2.21 Every sphere of the working people’s lives and economic activity in rural India – with respect, for example, to land acquisition and land reform policy, costs of cultivation and prices of output, credit and insurance coverage accessible to the poor, food security, animal resources (especially cattle resources) and international trade – has been set back severely by the policies of the Modi Government. Demonetisation had a deeply damaging and contractionary impact on day-to-day rural economic life as cash transactions predominate in the agricultural economy. The ban on all forms of cattle slaughter in BJP-ruled states and restrictions on cattle trade have adversely affected the farmers.
2.22 In general, the peasantry has been caught in the pincer represented by rising input costs and inadequate output prices. The impact of rising input costs and of inadequate product prices is not uniform across classes in the countryside. The impact is highly differentiated, and the heaviest burden of rising input costs falls on the shoulders of the poor and middle peasants.
2.23 Two phenomena characterise price policy over the last three years. The first is inadequacy: prices often do not even cover peasants’ production costs. The second is that Minimum Support Prices, which historically have risen (though inadequately) from year-to-year, are stagnating. During the election campaign of 2014, Narendra Modi announced that he would implement the recommendations of the National Farmers Commission with regard to the Minimum Support Prices (MSP) for crops of 50 per cent over the production cost. Soon after coming to power, the BJP Government filed an affidavit before the Supreme Court in February 2015 in which it stated that it was impossible to fulfil that promise. The increase in MSP announced in the past three years for rice and wheat have been the lowest in the previous five years.
2.24 The increased alignment of domestic and world prices under neoliberalism actively imported the volatility of international prices – formed in highly monopolistic market environments – into Indian agriculture.

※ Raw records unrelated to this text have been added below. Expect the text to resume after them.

Organism: Candida albicans SC5314
Source: Gene Ontology annotations
Aspect: cellular component
Evidence codes: IBA biological aspect of ancestor

Genes annotated directly (2):
- CAALFM_C206090WA (uncharacterized protein): part of, IBA
- TSC2 (Tsc2p): part of, IBA

GO term: TSC1-TSC2 complex
A protein complex consisting of at least tumerin and hamartin; its formation may regulate hamartin homomultimer formation. The complex acts as a GTPase activating protein (GAP) for the small GTPase (Rheb), and inhibits the TOR signaling pathway.
Identifier: GO:0033596
Synonyms: tuberin-hamartin complex; tuberous sclerosis complex
Parent terms: is a protein-containing complex; part of cytosol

The Government of India is under pressure from the WTO regime to curtail the existing MSP and procurement policy on account of violating WTO regulations or the ceiling on product specific support. The intentions of the present government are clear from the report of the Shantakumar committee in January 2015 calling for privatisation of the Food Corporation of India and cessation of procurement operations, as well as the order to State governments preventing them from declaring a bonus or MSP higher than the centrally announced MSP. The latter has come with the threat that FCI will stop procurement operations in States that announce an MSP higher than the central MSP. These are clear warnings that with pressure from the WTO and the USA, the Government of India is withdrawing from its commitment to price support and procurement to millions of farmers.

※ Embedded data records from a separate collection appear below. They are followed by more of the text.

Gene list: PMC8236887-Table 3.XLSX-down-hubgenes-Supplementary Table 3 The Down-Regulated Central Genes
Species: Homo sapiens
Database: Enrichr library Rummagene signatures
Study: PMC8236887
Set type: gene sets mined from supplementary tables of open-access papers
Resource: https://rummagene.com/

Labelled down (12):
- ATP5F1B (ATP synthase F1 subunit beta)
- SYP (synaptophysin)
- SLC32A1 (solute carrier family 32 member 1)
- PSMD14 (proteasome 26S subunit, non-ATPase 14)
- GAD2 (glutamate decarboxylase 2)
- VDAC1 (voltage dependent anion channel 1)
- BDNF (brain derived neurotrophic factor)
- SNAP25 (synaptosome associated protein 25)
- GRIN2A (glutamate ionotropic receptor NMDA type subunit 2A)
- SYT1 (synaptotagmin 1)
- GABRG2 (gamma-aminobutyric acid type A receptor subunit gamma2)
- DLD (dihydrolipoamide dehydrogenase)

2.25 The NDA Government has intensified the policies of the UPA with respect to rural and agricultural credit. The most important beneficiaries of the revival of agricultural credit in the 2000s were corporate groups, joint-stock companies and other organisations. Agriculture has ceased to be an activity of commercial importance to the banking sector in general, which is a matter of great concern.
2.26 In the post-liberalisation period, price volatility and resultant income variability has been major causes of farmers’ suicides and agrarian distress. However, the government, despite the demands made by peasant organisations, has ignored the issue of a comprehensive crop and income insurance scheme. The Pradhan Mantri Fasal Bima Yojana (PMFBY) only theoretically covers non-borrower farmers. The small and marginal farmers, particularly those belonging to Dalit and Adivasi categories, are thus excluded, since they cannot afford the premium.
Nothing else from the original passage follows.